Я не сразу понимаю, что снова плачу. Глупо, но я действительно думала, что она извинится, когда поймет, что неправа. Наивная дурочка Соня.
Убедившись, что мать не идет следом, я сбавляю темп ходьбы. Первый урок я уже пропустила, а до второго времени еще много. Более, чем достаточно, чтобы привести себя в порядок и войти в школу так, словно не мое имя трепали сейчас все, кому не лень.
В кармане вибрирует Нокиа и я, нащупав озябшими руками, достаю телефон, чтобы прочесть входящее смс.
"Дочь, что-то ты давно не заходила".
Папа. Неужели эта тетя Люда ни о чем ему не сказала?
"Я заходила", — печатаю я в ответ. Колеблюсь, борясь с желанием попросить забрать меня к себе, но в итоге отправляю смс, как есть.
Ответ приходит не сразу. И не приносит ни малейшего облегчения.
"Соня, ты извини меня. Не знал, как тебе сказать".
Значит, знает, что я виделась с его "подругой". Знает, но не собирается ничего обсуждать. Как и тогда, при разводе, когда обоим было наплевать на мое мнение. Просто взяли и разъехались. Ничего не объясняя, не предупреждая, словно так и надо.
"Ок", — коротко пишу я в ответ, чувствуя, как устала от всего этого дерьма, которое совершенно не заслужила.
Я подхожу к школе с черного хода. Достаю зеркало, чтобы убедиться, что непрошеные слезы не испортили мой макияж. На лице у меня — боевой раскрас. Целая тонна косметики, призванная скрыть под собой владеющие мной боль и растерянность.
Вторым уроком сегодня идет физика. Я вхожу в класс с гордо поднятой головой, обвожу глазами лица, на которых написан плохо скрываемый интерес и, усмехаясь, иду прямиком к Романову.
Место рядом с ним как всегда пустует, потому что с тех пор, как нам разрешили садиться так, как хочется, не нашлось сумасшедших, желающих разделить одну парту с дьяволом. До этого самого момента.
Я решительно ставлю рюкзак на Димину парту и плюхаюсь на стул рядом с ним. Неторопливо вытаскиваю учебник, тетради и пенал, и, покончив с этим, говорю — негромко, но и не переходя на шепот, пусть все слушают, если хотят — настороженно наблюдающему за мной Романову:
— Я обдумала твое предложение. Но следовать ему не собираюсь, нравится тебе это или нет.
"Твой ход, Романов", — думаю я, невидяще глядя в учебник и ожидая, что предпримет Дима. Если встанет сейчас и отсядет — то добьет меня окончательно. А если останется… если останется, то, видит Бог, я уже никогда не повернусь к нему спиной.
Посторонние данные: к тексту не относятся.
Organism: Caenorhabditis elegans
Source: WormEnrichr library GO Biological Process GeneRIF
Set type: genes linked to the term through PubMed papers that mention both

Genes (40):
apl-1 aqp-8 cdc-48.1 ceh-20 ceh-6 cep-1 daf-12 daf-16 egl-13 egl-5 elt-2 fkh-9 fos-1 ftn-1 hbl-1 hlh-1 hsp-12.2 hsp-90 htz-1 let-418 lin-1 lin-12 lin-39 mab-3 mir-241
mir-84 mls-2 nlg-1 pha-4 pop-1 ref-1 rpl-8 sfa-1 skn-1 somi-1 sop-2 tra-1 uaf-1 vit-2 wdr-46

Set: regulation of transcription regulatory region DNA binding (GO:2000677)
# microcephaly, seizures, and developmental delay

Organism: Caenorhabditis elegans
Source: Alliance of Genome Resources disease annotations
Evidence codes: IEA electronic annotation

A developmental and epileptic encephalopathy characterized by microcephaly, infantile onset of seizures and developmental delay that has material basis in homozygous or compound heterozygous mutation in the PNKP gene on chromosome 19q13.

Associated genes (1):
- F21D5.5 (uncharacterized protein): implicated via orthology, IEA based on PNKP (Hsa)

Identifier: DOID:0080457
Synonyms: DEE10; developmental and epileptic encephalopathy 10; early infantile epileptic encephalopathy 10; EIEE10; MCSZ
Parent terms: is a early infantile epileptic encephalopathy; is a autosomal recessive disease; is a developmental and epileptic encephalopathy; is a microcephaly; is a visual epilepsy; is a Developmental Disabilities
# mianserin resistant

Organism: Caenorhabditis elegans
Source: WormBase phenotype annotations

Animals fail to respond to the concentration of mianserin that elicits a response in control animals. Alternatively, animals require increased concentration or longer exposure to this compound to elicit the response compared to control animals.

Genes whose perturbation gives this phenotype (13):
- ser-4 (G-protein coupled receptors family 1 profile domain-containing protein): (allele) WBPaper00031241
- R13H8.6: (allele) WBPaper00031241
- mod-5 (Transporter): (allele) WBPaper00031241
- ser-3 (G-protein coupled receptors family 1 profile domain-containing protein): (allele) WBPaper00031241
- clk-1 (NADPH-dependent 3-demethoxyubiquinone 3-hydroxylase, mitochondrial): (allele) WBPaper00031241
- daf-2 (Insulin-like receptor subunit beta;Protein kinase domain-containing protein;receptor protein-tyrosine kinase): (allele) WBPaper00031241
- teg-4 (Splicing factor 3B subunit 3): (allele) WBPaper00031241
- ZK1290.18 (ncRNA): (allele) WBPaper00031241
- daf-16 (Forkhead box protein O): (allele) WBPaper00031241
- R13H8.5 (ncRNA): (allele) WBPaper00031241
- tph-1 (Biopterin-dependent aromatic amino acid hydroxylase family profile domain-containing protein): (allele) WBPaper00031241
- eat-2 (Neuronal acetylcholine receptor subunit eat-2): (allele) WBPaper00031241
- R13H8.3 (ncRNA): (allele) WBPaper00031241

Identifier: WBPhenotype:0001604
Parent terms: is a chemical resistant; is a biogenic amine receptor antagonist resistant
regulation of protein complex stability
Gallus gallus, Gene Ontology annotations

Any process that affects the structure and integrity of a protein complex by altering the likelihood of its assembly or disassembly.

Identifier: GO:0061635
Parent terms: is a regulation of biological quality
Aspect: biological process
Evidence codes: IEA electronic annotation

Genes annotated directly: involved in, IEA (8):
ATG14, CSTPP1, LUZP1, NCLN, SNF8, SQSTM1, TBX3, TRAPPC11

К школе в то утро я пришел в числе первых. Долго стоял на крыльце, засунув руки в карманы "пилота". Перчатки не взял — назло отчиму, чья потребность в том, чтобы у меня все было хорошо, раздражала сильнее с каждым днем.
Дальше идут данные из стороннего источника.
ZNF674 (zinc finger protein 674)
Homo sapiens, ChEA3 tissue library, osteoblast

Content: genes co-expressed with the factor in samples of this tissue

Co-expressed genes (300):
ZNF382, MTO1, METTL8, ZNF383, ZNF891, RP3-449O17.1, ZNF766, AP006285.1, AP006285.2, KIN, YIPF4, ZNF396, OPHN1, NIBAN3, CCDC90B, MPLKIP, SLC3A1, SYNJ2BP, ZKSCAN3, NLRC3, CCDC122, GOLGA8R, ZNF774, MYLK3, IKZF3,
PCDHA4, ATXN3, INTU, ZNF793, ZNF665, ZNF26, PPP5D1P, ZNF283, BRWD3, FAM228B, MTURN, DLEU1, LRRC69, CFAP221, GRAMD4P3, ABHD12B, DUSP28, SYTL1, SLC14A2, TOGARAM2, EPPIN, ZNF506, HYKK, SLFN12L, KLRD1,
DMAC2L, UBE2Q2P2, RPAP2, CYP4F11, MYO15A, UPB1, ETFBKMT, TYW5, SCIMP, NPFFR1, NOPCHAP1, OLA1P3, PTPN7, WDPCP, HNRNPA1P54, LY9, ZNF7, TPH2, C12orf60, AK9, REL, SH2D3A, NUGGC, MCF2L2, PCBD2,
MGAT4C, SLC28A2, LRRC57, AP4S1, TNFRSF9, IYD, GLIPR1L2, APOL4, DYNC1LI2, SIRT5, RIC3, ZNF345, AMN1, GABPB2, HCAR1, LIN28A, NUBPL, USP6, MYCBPAP, ATP9B, RP11-169L17.3, HLA-DQA1, ZNF19, NMNAT1, PGPEP1,
CCDC30, ZNF585A, TMPRSS4, SLC27A5, MOGAT3, LYRM7, ORC4, HMGB1P39, ZNF233, CFAP107, RP11-111M22.2, ABHD1, SLC11A1, NAPB, CCDC125, AL049794.1, ZNF716, KIR3DX1, AGBL1, XKR9, SAMD4A, FAM221A, CDKL3, TCF23, PRXL2C,
PRSS27, ZBTB25, PLIN5, XKR4, FRK, CABP4, GALR1, PKP4, MRPS17P1, CYP4F8, MIPOL1, POU2AF1, IGSF1, GOLGA6L9, DNAAF1, PRODH, ACKR2, YWHAQP5, MACC1, KIAA2012, RP11-153M7.3, PDE6A, ASB3, GPR82, ZNF347,
HERC2P5, STRC, SULT1B1, UNC80, SAG, VWA5B1, TMEM182, AC009967.3, FCRL3, ZC3H11D, HINT3, ZC3H8, ZNF713, AP005901.1, SLC9A4, TLCD2, SHISA9, SSTR2, USHBP1, SIGLEC10, STK33, TTC39A, RP11-10O17.1, CIMIP5, FAM241A,
DISP2, EPB41L4A, IGIP, RDH16, MAP3K13, ADIPOQ, PGM5P2, TVP23C, CHRNA7, NPAP1, MDS2, PCDHB1, KIAA1328, FUT2, PRAM1, CATSPER2, HTN3, ZBTB8B, AL023806.1, IGSF6, GAB2, RP5-1000K24.2, GABRG3, AKR1B15, RPL21P122,
ARMC10, MEFV, C4BPB, CTC-281F24.3, C12orf76, ZNF431, KPNA5, FCAR, SACK1A, GPALPP1, TCEANC, SPACA6, ZNF571, SLC35E3, CTB-134H23.3, RP11-308D16.2, SACK1F, KCNB1, TRAPPC2, HERC2P8, TMEM212, SPN, CCR4, REDIC1, BNIP3P28,
HTN1, HAMP, TCEANC2, LCK, NECTIN4-AS1, METTL6, HP, KLHL6, TRAK2, RAB3IP, ALDH8A1, CATSPERG, IGHVII-20-3, CYSLTR1, KCNJ6, GADL1, SLC16A10, FFAR4, NKAP, TP53INP2, CNDP1, TTYH1, ZFHX3, IGHVII-30-43, LYPD5,
RNF20, CASP16P, ADGRF1, USP8, LST1, MROH7, AC073065.3, ZNF546, CFAP92, RP11-2I17.1, HLA-V, C4orf36, RP11-153I24.5, RP11-307A17.2, CFAP54, RP11-231P20.2, RNF125, SLC24A4, PTGR2, SLC34A2, LAIR1, NCMAP, ZC3H12D, CA5A, CACNG8,
SHC1P2, RP11-526A4.1, SRGAP3, TMEM105, AQP7, LRG1, SLA2, MORN3, RP11-467J12.4, OPRD1, LRMDA, GABRA2, USP49, CFAP251, CTC-543D15.1, MARVELD3, LINC02898, ODF2L, LRTOMT, RP11-47I22.4, ZNF554, PYHIN1, PGBD4, ZNF471, GFI1B
# GOBP_CELLULAR_RESPONSE_TO_INTERLEUKIN_1

Organism: Mus musculus
Source: MSigDB 2026.2.Mm, GO biological process

cellular response to interleukin-1

Members (92):
Irf1 Il1b Hyal3 Il6 Plcb1 Mylk3 Hyal2 Adamts7 Cactin Zc3h12a Rps6ka5 Edn1 Hyal1 St18 Traf6 Mmp2 Mapk11 Gsdmd Zbp1 Sigirr Nek7 Tax1bp1 Fgb Rps6ka4 Tollip
Rbmx Ankrd1 Mapk3 Ikbkb Klf2 Rc3h1 Cebpb Myd88 Acod1 Nfkbia Irak1 Nkx3-1 Nlrp6 Actr3 Il1rn Fn1 Mapk13 Dab2ip Pck1 Has2 Rela Il1r2 Ep300 Ptgis Pycard
Adamts12 Il1rl2 Irak4 Rora Usp10 Nlrp3 Tnip2 Irak3 Map3k7 Sfrp1 Camp Lcn2 Rbmxl1 Otud4 Hspa9 Sirpa Casp1 Serpine1 Cfl1 Ccl5 Ccl2 Irak2 Saa3 Nr1d1 Tank
Hes1 Il17a Vrk2 Upf1 Egr1 Hif1a Nfkb1 Yy1 Cxcl2 Inhbb Map2k7 Gm7324 Il1r1 Cd47 Sox9 Kmo Il1rap

Exact source: GO:0071347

Прозвенел звонок на первый урок, а я все стоял и ждал Соню. Всматривался в угол дома, из-за которого она обычно выходила, но так никого и не увидел. Мимо толпами шли ученики, среди которых были и традиционно гогочущие одноклассники. Но дела до них мне нет — в голове, словно по кругу, всплывают обрывки разговора в парке.